One subsystem of The Consensus Genome-Scale Metabolic Model of Yeast (hongzhonglu/digital_cell_course), a genome-scale metabolic model of Saccharomyces cerevisiae S288C: 14 reactions.

- H2O [cytoplasm] <=> H2O [mitochondrial membrane]. H2O transport, cytoplasm-mitochondrial membrane, no gene assigned.
- CO2 [cytoplasm] <=> CO2 [mitochondrial membrane]. carbon dioxide transport, cytoplasm-mitochondrial membrane, no gene assigned.
- palmitoleoyl-CoA(4-) [cytoplasm] <=> palmitoleoyl-CoA(4-) [mitochondrial membrane]. palmitoleoyl-CoA transport, cytoplasm-mitochondrial membrane, no gene assigned.
- oleoyl-CoA [cytoplasm] <=> oleoyl-CoA [mitochondrial membrane]. oleoyl-CoA transport, cytoplasm-mitochondrial membrane, no gene assigned.
- diglyceride (1-16:0, 2-16:1) [mitochondrial membrane] <=> diglyceride (1-16:0, 2-16:1) [cytoplasm]. diglyceride (1-16:0, 2-16:1) transport, mitochondrial membrane-cytoplasm, no gene assigned.
- diglyceride (1-16:1, 2-16:1) [mitochondrial membrane] <=> diglyceride (1-16:1, 2-16:1) [cytoplasm]. diglyceride (1-16:1, 2-16:1) transport, mitochondrial membrane-cytoplasm, no gene assigned.
- diglyceride (1-18:0, 2-16:1) [mitochondrial membrane] <=> diglyceride (1-18:0, 2-16:1) [cytoplasm]. diglyceride (1-18:0, 2-16:1) transport, mitochondrial membrane-cytoplasm, no gene assigned.
- diglyceride (1-18:1, 2-16:1) [mitochondrial membrane] <=> diglyceride (1-18:1, 2-16:1) [cytoplasm]. diglyceride (1-18:1, 2-16:1) transport, mitochondrial membrane-cytoplasm, no gene assigned.
- diglyceride (1-16:0, 2-18:1) [mitochondrial membrane] <=> diglyceride (1-16:0, 2-18:1) [cytoplasm]. diglyceride (1-16:0, 2-18:1) transport, mitochondrial membrane-cytoplasm, no gene assigned.
- diglyceride (1-16:1, 2-18:1) [mitochondrial membrane] <=> diglyceride (1-16:1, 2-18:1) [cytoplasm]. diglyceride (1-16:1, 2-18:1) transport, mitochondrial membrane-cytoplasm, no gene assigned.
- palmitate [mitochondrial membrane] <=> palmitate [cytoplasm]. palmitate transport, mitochondrial membrane-cytoplasm, no gene assigned.
- stearate [mitochondrial membrane] <=> stearate [cytoplasm]. stearate transport, mitochondrial membrane-cytoplasm, no gene assigned.
- phosphatidylglycerol backbone [mitochondrial membrane] => phosphatidylglycerol backbone [cytoplasm]. phosphatidylglycerol transport, no gene assigned. pseudo-reaction part of the SLIMEr formalism (PR #112); units in mg/gDWh
- cardiolipin backbone [mitochondrial membrane] => cardiolipin backbone [cytoplasm]. cardiolipin transport, no gene assigned. pseudo-reaction part of the SLIMEr formalism (PR #112); units in mg/gDWh

Subsystem: Transport [c, mm]
A KEGG organism pathway
Organism: Mycobacterium tuberculosis variant bovis BCG Pasteur 1173P2 (Prokaryotes > Bacteria > Actinomycetota > Mycobacterium) (part 3 of 3)

Further reactions:
sn-Glycerol 3-phosphate <=> Glycerone phosphate. sn-Glycerol 3-phosphate + FAD <=> Glycerone phosphate + FADH2 (R00848, EC 1.1.5.3). Catalysed by glycerol-3-phosphate dehydrogenase: glpD1 (BCG_2267c), glpD2_1 (BCG_3331c), glpD2_2 (BCG_3367c).
sn-Glycerol 3-phosphate <=> 1-Acyl-sn-glycerol 3-phosphate. sn-Glycerol 3-phosphate + Acyl-CoA <=> 1-Acyl-sn-glycerol 3-phosphate + CoA (R00851, EC 2.3.1.15). Catalysed by glycerol-3-phosphate O-acyltransferase: plsB1 (BCG_1603), plsB2 (BCG_2500c).
D-Ribulose 5-phosphate <=> D-Xylulose 5-phosphate (R01529, EC 5.1.3.1). Catalysed by ribulose-phosphate 3-epimerase: rpe (BCG_1469).
2-Polyprenyl-6-methoxy-1,4-benzoquinone <=> 2-Polyprenyl-3-methyl-6-methoxy-1,4-benzoquinone. 2-Polyprenyl-6-methoxy-1,4-benzoquinone + S-Adenosyl-L-methionine <=> 2-Polyprenyl-3-methyl-6-methoxy-1,4-benzoquinone + S-Adenosyl-L-homocysteine (R08774). Catalysed by demethylmenaquinone methyltransferase / 2-methoxy-6-polyprenyl-1,4-benzoquinol methylase: menH.
D-Fructose 6-phosphate <=> D-Fructose 1,6-bisphosphate. ATP + D-Fructose 6-phosphate <=> ADP + D-Fructose 1,6-bisphosphate (R00756, EC 2.7.1.11). Catalysed by 6-phosphofructokinase 2: pfkB (BCG_2048c); ATP-dependent phosphofructokinase / diphosphate-dependent phosphofructokinase: pfkA (BCG_3032c).
D-Fructose 1,6-bisphosphate <=> Glycerone phosphate + D-Glyceraldehyde 3-phosphate (R01068, EC 4.1.2.13). Catalysed by fructose-bisphosphate aldolase, class II: fba (BCG_0401c).
D-Glyceraldehyde 3-phosphate <=> Glycerone phosphate (R01015, EC 5.3.1.1). Catalysed by triosephosphate isomerase (TIM): tpi (BCG_1499).
D-Glyceraldehyde 3-phosphate <=> 3-Phospho-D-glyceroyl phosphate. D-Glyceraldehyde 3-phosphate + Orthophosphate + NAD+ <=> 3-Phospho-D-glyceroyl phosphate + NADH + H+ (R01061, EC 1.2.1.12). Catalysed by glyceraldehyde 3-phosphate dehydrogenase (phosphorylating): gap (BCG_1497).
D-Glyceraldehyde 3-phosphate + D-Fructose 6-phosphate <=> D-Erythrose 4-phosphate + D-Xylulose 5-phosphate. D-Fructose 6-phosphate + D-Glyceraldehyde 3-phosphate <=> D-Erythrose 4-phosphate + D-Xylulose 5-phosphate (R01067, EC 2.2.1.1). Catalysed by transketolase: tkt (BCG_1510c).
D-Glyceraldehyde 3-phosphate + Sedoheptulose 7-phosphate <=> D-Xylulose 5-phosphate + D-Ribose 5-phosphate. Sedoheptulose 7-phosphate + D-Glyceraldehyde 3-phosphate <=> D-Ribose 5-phosphate + D-Xylulose 5-phosphate (R01641, EC 2.2.1.1). Catalysed by transketolase: tkt.
D-Ribose 5-phosphate <=> 5-Phospho-alpha-D-ribose 1-diphosphate. ATP + D-Ribose 5-phosphate <=> AMP + 5-Phospho-alpha-D-ribose 1-diphosphate (R01049, EC 2.7.6.1). Catalysed by ribose-phosphate pyrophosphokinase: prsA (BCG_1074c).
D-Ribose 5-phosphate <=> D-Ribulose 5-phosphate (R01056, EC 5.3.1.6). Catalysed by ribose 5-phosphate isomerase B: rpiB (BCG_2485c).
D-Glyceraldehyde 3-phosphate + Sedoheptulose 7-phosphate <=> D-Erythrose 4-phosphate + D-Fructose 6-phosphate. Sedoheptulose 7-phosphate + D-Glyceraldehyde 3-phosphate <=> D-Erythrose 4-phosphate + D-Fructose 6-phosphate (R08575, EC 2.2.1.2). Catalysed by transaldolase: tal (BCG_1509c).
D-Fructose 6-phosphate <=> D-Fructose 1,6-bisphosphate. D-Fructose 1,6-bisphosphate + H2O <=> D-Fructose 6-phosphate + Orthophosphate (R00762, EC 3.1.3.11). Catalysed by fructose-1,6-bisphosphatase II: BCG_1159c; fructose-bisphosphatase: gpm2_2 (BCG_3334).
D-Fructose 6-phosphate <=> D-Fructose 1,6-bisphosphate. Diphosphate + D-Fructose 6-phosphate <=> Orthophosphate + D-Fructose 1,6-bisphosphate (R00764, EC 2.7.1.90). Catalysed by ATP-dependent phosphofructokinase / diphosphate-dependent phosphofructokinase: pfkA.
2-Oxoadipate <=> Glutaryl-CoA. 2-Oxoadipate + CoA + NAD+ <=> Glutaryl-CoA + CO2 + NADH + H+ (R01933, EC 1.2.1.-). Catalysed by dihydrolipoyl dehydrogenase: lpd.
Glutaryl-CoA <=> Crotonoyl-CoA. Glutaryl-CoA + Electron-transferring flavoprotein <=> Crotonoyl-CoA + Reduced electron-transferring flavoprotein + CO2 (R02488, EC 1.3.8.6). Catalysed by glutaryl-CoA dehydrogenase: fadE7 (BCG_0437c).
Cephalosporin C <=> (7R)-7-(5-Carboxy-5-oxopentanoyl)aminocephalosporinate. Cephalosporin C + H2O + Oxygen <=> (7R)-7-(5-Carboxy-5-oxopentanoyl)aminocephalosporinate + Ammonia + Hydrogen peroxide (R07400, EC 1.4.3.3). Catalysed by D-amino-acid oxidase: aao (BCG_1944c).
Indole <=> L-Tryptophan. L-Serine + Indole <=> L-Tryptophan + H2O (R00674, EC 4.2.1.20). Catalysed by tryptophan synthase alpha chain: trpA; tryptophan synthase beta chain: trpB.
L-Arginine <=> L-Citrulline. L-Arginine + H2O <=> L-Citrulline + Ammonia (R00552, EC 3.5.3.6). Catalysed by arginine deiminase: arcA (BCG_1058).
Propanoyl-CoA <=> (S)-Methylmalonyl-CoA. ATP + Propanoyl-CoA + HCO3- <=> ADP + Orthophosphate + (S)-Methylmalonyl-CoA (R01859, EC 6.4.1.3). Catalysed by acetyl-CoA/propionyl-CoA/long-chain acyl-CoA carboxylase, biotin carboxylase, biotin carboxyl carrier protein: accA3; acetyl-CoA/propionyl-CoA carboxylase carboxyl transferase subunit: accD6; propionyl-CoA/long-chain acyl-CoA carboxylase carboxyl transferase subunit: accD5 (BCG_3309); acyl-CoA carboxylase epsilon subunit: BCG_3310.
Prephenate <=> 3-(4-Hydroxyphenyl)pyruvate. Prephenate + NAD+ <=> 3-(4-Hydroxyphenyl)pyruvate + CO2 + NADH + H+ (R01728, EC 1.3.1.12). Catalysed by prephenate dehydrogenase: tyrA (BCG_3813).
Isocitrate <=> Oxalosuccinate. Isocitrate + NADP+ <=> Oxalosuccinate + NADPH + H+ (R01899, EC 1.1.1.42). Catalysed by isocitrate dehydrogenase: icd2 (BCG_0097c), icd1 (BCG_3409c).
Oxalosuccinate <=> 2-Oxoglutarate. Oxalosuccinate <=> 2-Oxoglutarate + CO2 (R00268, EC 1.1.1.42). Catalysed by isocitrate dehydrogenase: icd2, icd1.
(S)-Malate <=> Oxaloacetate. (S)-Malate + Quinone <=> Oxaloacetate + Hydroquinone (R00361, EC 1.1.5.4). Catalysed by malate dehydrogenase (quinone): mqo (BCG_2872c).
(S)-Malate <=> Fumarate. (S)-Malate <=> Fumarate + H2O (R01082, EC 4.2.1.2). Catalysed by fumarate hydratase, class II: fum (BCG_1158c).
D-Glucose 1-phosphate <=> alpha-D-Glucose 6-phosphate (R00959, EC 5.4.2.2). Catalysed by phosphoglucomutase: pgmA (BCG_3093c).
alpha-D-Glucose 6-phosphate <=> beta-D-Glucose 6-phosphate (R02739, EC 5.3.1.9). Catalysed by glucose-6-phosphate isomerase: pgi (BCG_1000c).
beta-D-Glucose 6-phosphate <=> D-Glucono-1,5-lactone 6-phosphate. beta-D-Glucose 6-phosphate + NADP+ <=> D-Glucono-1,5-lactone 6-phosphate + NADPH + H+ (R02736, EC 1.1.1.363, 1.1.1.49). Catalysed by glucose-6-phosphate 1-dehydrogenase: zwf1 (BCG_1182), zwf2 (BCG_1508c).
D-Glucono-1,5-lactone 6-phosphate <=> 6-Phospho-D-gluconate. D-Glucono-1,5-lactone 6-phosphate + H2O <=> 6-Phospho-D-gluconate (R02035, EC 3.1.1.31). Catalysed by 6-phosphogluconolactonase: devB (BCG_1506c).
6-Phospho-D-gluconate <=> D-Ribulose 5-phosphate. 6-Phospho-D-gluconate + NADP+ <=> D-Ribulose 5-phosphate + CO2 + NADPH + H+ (R01528, EC 1.1.1.44). Catalysed by 6-phosphogluconate dehydrogenase: gnd2 (BCG_1183), gnd1 (BCG_1880c).
6-Phospho-D-gluconate <=> D-Ribulose 5-phosphate. 6-Phospho-D-gluconate + NAD+ <=> D-Ribulose 5-phosphate + CO2 + NADH + H+ (R10221, EC 1.1.1.343). Catalysed by 6-phosphogluconate dehydrogenase: gnd2, gnd1.
beta-D-Glucose 6-phosphate <=> D-Glucono-1,5-lactone 6-phosphate. beta-D-Glucose 6-phosphate + NAD+ <=> D-Glucono-1,5-lactone 6-phosphate + NADH + H+ (R10907, EC 1.1.1.363). Catalysed by glucose-6-phosphate 1-dehydrogenase: zwf1, zwf2.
++++
In the listing above, find the line with "Organism: Mycobacterium tuberculosis" and the line with "D-Ribulose 5-phosphate <=>", then reproduce both and every line between them exactly.

Organism: Mycobacterium tuberculosis variant bovis BCG Pasteur 1173P2 (Prokaryotes > Bacteria > Actinomycetota > Mycobacterium) (part 3 of 3)

Further reactions:
sn-Glycerol 3-phosphate <=> Glycerone phosphate. sn-Glycerol 3-phosphate + FAD <=> Glycerone phosphate + FADH2 (R00848, EC 1.1.5.3). Catalysed by glycerol-3-phosphate dehydrogenase: glpD1 (BCG_2267c), glpD2_1 (BCG_3331c), glpD2_2 (BCG_3367c).
sn-Glycerol 3-phosphate <=> 1-Acyl-sn-glycerol 3-phosphate. sn-Glycerol 3-phosphate + Acyl-CoA <=> 1-Acyl-sn-glycerol 3-phosphate + CoA (R00851, EC 2.3.1.15). Catalysed by glycerol-3-phosphate O-acyltransferase: plsB1 (BCG_1603), plsB2 (BCG_2500c).
D-Ribulose 5-phosphate <=> D-Xylulose 5-phosphate (R01529, EC 5.1.3.1). Catalysed by ribulose-phosphate 3-epimerase: rpe (BCG_1469).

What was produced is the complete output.